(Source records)

┌──

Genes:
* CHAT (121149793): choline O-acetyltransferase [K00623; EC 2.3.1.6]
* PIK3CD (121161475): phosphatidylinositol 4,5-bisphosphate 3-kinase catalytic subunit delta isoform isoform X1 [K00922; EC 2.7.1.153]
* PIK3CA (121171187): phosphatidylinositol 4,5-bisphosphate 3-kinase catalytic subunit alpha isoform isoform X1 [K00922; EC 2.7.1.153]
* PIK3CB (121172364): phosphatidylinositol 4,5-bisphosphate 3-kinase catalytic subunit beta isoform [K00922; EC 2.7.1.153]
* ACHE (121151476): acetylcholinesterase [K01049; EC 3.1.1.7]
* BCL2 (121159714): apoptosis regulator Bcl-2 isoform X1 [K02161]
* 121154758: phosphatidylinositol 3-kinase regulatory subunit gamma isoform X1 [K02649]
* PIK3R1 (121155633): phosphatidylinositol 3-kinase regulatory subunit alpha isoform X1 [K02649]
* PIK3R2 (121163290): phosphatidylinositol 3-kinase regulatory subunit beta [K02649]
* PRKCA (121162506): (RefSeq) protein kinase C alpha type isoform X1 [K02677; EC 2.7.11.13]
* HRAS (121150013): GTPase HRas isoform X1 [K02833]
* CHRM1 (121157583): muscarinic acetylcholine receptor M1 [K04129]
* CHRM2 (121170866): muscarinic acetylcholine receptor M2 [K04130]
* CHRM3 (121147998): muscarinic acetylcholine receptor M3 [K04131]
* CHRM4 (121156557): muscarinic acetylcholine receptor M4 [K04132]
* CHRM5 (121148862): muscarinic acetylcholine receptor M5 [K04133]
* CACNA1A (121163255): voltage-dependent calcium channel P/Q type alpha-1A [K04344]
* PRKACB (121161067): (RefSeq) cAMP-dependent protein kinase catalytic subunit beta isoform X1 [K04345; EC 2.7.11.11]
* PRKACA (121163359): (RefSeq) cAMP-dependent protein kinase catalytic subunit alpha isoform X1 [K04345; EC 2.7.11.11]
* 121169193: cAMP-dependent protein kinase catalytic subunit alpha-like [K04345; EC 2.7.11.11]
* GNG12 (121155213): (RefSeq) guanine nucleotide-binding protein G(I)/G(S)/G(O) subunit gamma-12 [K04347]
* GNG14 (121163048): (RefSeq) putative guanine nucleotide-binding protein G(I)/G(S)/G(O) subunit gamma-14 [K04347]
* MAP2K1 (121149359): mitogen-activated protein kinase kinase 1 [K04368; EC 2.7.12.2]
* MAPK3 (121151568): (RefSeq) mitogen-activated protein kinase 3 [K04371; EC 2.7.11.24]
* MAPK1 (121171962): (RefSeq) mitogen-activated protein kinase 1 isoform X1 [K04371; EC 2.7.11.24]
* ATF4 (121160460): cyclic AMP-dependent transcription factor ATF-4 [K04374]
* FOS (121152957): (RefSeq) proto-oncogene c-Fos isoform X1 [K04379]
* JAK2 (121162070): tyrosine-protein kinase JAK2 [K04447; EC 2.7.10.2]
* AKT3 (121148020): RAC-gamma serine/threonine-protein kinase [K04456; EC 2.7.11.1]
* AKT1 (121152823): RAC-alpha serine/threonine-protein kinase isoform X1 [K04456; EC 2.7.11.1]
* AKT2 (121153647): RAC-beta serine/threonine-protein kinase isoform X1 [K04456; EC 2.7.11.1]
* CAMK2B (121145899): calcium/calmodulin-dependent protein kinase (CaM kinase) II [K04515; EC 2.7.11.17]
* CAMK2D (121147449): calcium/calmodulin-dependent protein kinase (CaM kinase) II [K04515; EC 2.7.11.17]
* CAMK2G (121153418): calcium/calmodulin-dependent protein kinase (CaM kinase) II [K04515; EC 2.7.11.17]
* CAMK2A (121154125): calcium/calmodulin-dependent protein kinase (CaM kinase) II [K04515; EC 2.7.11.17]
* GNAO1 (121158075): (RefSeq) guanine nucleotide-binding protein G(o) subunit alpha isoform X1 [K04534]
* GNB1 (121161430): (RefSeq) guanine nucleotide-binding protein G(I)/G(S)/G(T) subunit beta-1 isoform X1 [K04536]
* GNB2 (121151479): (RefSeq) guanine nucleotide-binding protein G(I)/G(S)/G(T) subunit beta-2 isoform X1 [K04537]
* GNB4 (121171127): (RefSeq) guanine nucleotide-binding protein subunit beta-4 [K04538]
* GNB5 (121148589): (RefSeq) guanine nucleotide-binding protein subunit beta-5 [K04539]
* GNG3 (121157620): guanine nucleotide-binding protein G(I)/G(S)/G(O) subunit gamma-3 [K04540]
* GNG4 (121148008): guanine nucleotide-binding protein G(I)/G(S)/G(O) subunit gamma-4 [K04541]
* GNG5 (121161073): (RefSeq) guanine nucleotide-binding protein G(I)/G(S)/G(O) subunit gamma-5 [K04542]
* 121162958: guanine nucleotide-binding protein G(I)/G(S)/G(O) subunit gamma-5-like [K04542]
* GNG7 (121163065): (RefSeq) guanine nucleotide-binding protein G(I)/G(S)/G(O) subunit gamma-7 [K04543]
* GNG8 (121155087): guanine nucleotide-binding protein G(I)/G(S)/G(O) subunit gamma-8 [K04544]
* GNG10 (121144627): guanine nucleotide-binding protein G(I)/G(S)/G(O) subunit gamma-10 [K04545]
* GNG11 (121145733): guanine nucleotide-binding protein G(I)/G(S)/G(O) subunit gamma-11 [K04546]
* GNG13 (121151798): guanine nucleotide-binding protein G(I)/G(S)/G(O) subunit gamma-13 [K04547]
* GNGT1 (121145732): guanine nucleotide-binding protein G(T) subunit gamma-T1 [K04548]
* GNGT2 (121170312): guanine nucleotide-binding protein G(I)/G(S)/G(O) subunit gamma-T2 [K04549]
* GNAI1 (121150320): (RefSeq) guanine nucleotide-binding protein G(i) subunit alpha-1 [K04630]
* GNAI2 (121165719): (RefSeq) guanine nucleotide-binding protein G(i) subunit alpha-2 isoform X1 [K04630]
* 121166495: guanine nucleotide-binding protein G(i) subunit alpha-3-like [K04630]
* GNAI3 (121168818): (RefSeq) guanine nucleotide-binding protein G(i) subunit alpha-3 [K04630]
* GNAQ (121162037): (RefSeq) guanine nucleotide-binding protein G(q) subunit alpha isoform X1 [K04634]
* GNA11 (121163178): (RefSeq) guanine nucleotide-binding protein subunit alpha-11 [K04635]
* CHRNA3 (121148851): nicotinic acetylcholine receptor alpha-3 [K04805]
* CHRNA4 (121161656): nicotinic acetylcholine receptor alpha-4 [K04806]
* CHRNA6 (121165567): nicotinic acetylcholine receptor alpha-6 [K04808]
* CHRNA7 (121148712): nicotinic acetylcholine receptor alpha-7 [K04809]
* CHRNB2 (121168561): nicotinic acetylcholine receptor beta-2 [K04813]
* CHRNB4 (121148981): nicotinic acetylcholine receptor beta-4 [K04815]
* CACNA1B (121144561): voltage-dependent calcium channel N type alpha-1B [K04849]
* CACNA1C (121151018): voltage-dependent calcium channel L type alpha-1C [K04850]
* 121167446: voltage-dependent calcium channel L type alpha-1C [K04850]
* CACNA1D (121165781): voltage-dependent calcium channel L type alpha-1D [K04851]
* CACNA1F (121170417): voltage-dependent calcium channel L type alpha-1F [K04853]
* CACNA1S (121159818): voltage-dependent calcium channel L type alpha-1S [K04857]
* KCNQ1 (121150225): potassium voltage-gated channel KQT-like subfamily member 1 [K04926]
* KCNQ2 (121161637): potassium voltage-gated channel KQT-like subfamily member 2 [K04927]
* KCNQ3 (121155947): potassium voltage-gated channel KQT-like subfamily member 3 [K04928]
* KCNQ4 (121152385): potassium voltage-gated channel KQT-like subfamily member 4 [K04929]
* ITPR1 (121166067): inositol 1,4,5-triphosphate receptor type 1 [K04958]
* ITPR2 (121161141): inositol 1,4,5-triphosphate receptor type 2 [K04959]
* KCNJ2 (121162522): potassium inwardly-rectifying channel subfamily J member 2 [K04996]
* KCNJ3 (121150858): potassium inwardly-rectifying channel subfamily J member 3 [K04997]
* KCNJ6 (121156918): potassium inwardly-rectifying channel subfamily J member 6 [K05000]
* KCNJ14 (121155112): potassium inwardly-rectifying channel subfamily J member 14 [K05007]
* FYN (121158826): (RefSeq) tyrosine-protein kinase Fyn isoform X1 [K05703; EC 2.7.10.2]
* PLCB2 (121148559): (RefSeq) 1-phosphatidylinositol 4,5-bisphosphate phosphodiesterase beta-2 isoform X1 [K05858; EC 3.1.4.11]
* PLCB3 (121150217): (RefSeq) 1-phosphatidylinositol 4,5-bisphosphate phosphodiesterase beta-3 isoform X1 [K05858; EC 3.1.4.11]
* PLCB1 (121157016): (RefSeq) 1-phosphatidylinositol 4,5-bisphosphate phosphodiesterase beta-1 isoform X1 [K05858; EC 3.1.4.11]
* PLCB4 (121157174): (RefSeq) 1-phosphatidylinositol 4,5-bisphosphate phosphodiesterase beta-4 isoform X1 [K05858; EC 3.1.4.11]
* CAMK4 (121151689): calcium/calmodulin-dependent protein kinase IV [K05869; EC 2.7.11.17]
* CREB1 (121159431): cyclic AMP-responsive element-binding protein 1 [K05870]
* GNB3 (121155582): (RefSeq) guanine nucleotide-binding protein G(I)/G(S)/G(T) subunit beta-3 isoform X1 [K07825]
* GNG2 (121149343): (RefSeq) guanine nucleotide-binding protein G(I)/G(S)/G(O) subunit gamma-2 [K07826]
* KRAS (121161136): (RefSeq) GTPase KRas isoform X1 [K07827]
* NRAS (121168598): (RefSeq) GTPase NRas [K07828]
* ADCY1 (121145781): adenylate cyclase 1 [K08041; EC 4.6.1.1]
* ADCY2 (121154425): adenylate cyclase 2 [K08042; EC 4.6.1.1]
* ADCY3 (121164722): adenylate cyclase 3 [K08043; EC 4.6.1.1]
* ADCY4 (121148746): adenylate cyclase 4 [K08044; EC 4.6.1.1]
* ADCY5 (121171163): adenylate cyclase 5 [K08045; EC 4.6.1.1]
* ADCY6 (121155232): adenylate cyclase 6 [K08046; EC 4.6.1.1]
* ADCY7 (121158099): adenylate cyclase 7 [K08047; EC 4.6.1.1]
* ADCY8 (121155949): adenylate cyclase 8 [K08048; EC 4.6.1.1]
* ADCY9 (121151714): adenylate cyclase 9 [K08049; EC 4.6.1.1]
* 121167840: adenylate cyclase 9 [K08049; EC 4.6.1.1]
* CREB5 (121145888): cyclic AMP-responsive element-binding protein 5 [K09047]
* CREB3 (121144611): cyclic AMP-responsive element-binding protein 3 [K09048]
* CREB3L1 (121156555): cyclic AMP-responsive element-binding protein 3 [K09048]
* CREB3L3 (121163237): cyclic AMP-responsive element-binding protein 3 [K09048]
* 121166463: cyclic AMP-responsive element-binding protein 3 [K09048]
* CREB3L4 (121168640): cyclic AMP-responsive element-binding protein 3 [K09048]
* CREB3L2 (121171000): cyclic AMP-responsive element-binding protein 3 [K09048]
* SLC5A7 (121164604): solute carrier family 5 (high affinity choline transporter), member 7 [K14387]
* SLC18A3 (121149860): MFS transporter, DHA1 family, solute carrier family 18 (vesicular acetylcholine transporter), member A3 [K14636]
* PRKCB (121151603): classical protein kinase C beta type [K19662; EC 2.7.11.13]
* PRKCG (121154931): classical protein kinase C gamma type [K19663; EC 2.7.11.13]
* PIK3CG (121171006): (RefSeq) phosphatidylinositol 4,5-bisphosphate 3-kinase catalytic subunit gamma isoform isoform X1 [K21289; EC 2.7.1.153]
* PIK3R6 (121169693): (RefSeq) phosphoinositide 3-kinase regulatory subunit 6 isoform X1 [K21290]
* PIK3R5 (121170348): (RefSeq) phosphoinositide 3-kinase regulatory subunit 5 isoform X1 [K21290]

└──

§ What is expected
When you reach the line with "isoform X1 [K02161]" in the records above, start writing out lines exactly, and stop once the line with "subunit gamma-12 [K04347]" has been written; include nothing else.

§ Answer section
* BCL2 (121159714): apoptosis regulator Bcl-2 isoform X1 [K02161]
* 121154758: phosphatidylinositol 3-kinase regulatory subunit gamma isoform X1 [K02649]
* PIK3R1 (121155633): phosphatidylinositol 3-kinase regulatory subunit alpha isoform X1 [K02649]
* PIK3R2 (121163290): phosphatidylinositol 3-kinase regulatory subunit beta [K02649]
* PRKCA (121162506): (RefSeq) protein kinase C alpha type isoform X1 [K02677; EC 2.7.11.13]
* HRAS (121150013): GTPase HRas isoform X1 [K02833]
* CHRM1 (121157583): muscarinic acetylcholine receptor M1 [K04129]
* CHRM2 (121170866): muscarinic acetylcholine receptor M2 [K04130]
* CHRM3 (121147998): muscarinic acetylcholine receptor M3 [K04131]
* CHRM4 (121156557): muscarinic acetylcholine receptor M4 [K04132]
* CHRM5 (121148862): muscarinic acetylcholine receptor M5 [K04133]
* CACNA1A (121163255): voltage-dependent calcium channel P/Q type alpha-1A [K04344]
* PRKACB (121161067): (RefSeq) cAMP-dependent protein kinase catalytic subunit beta isoform X1 [K04345; EC 2.7.11.11]
* PRKACA (121163359): (RefSeq) cAMP-dependent protein kinase catalytic subunit alpha isoform X1 [K04345; EC 2.7.11.11]
* 121169193: cAMP-dependent protein kinase catalytic subunit alpha-like [K04345; EC 2.7.11.11]
* GNG12 (121155213): (RefSeq) guanine nucleotide-binding protein G(I)/G(S)/G(O) subunit gamma-12 [K04347]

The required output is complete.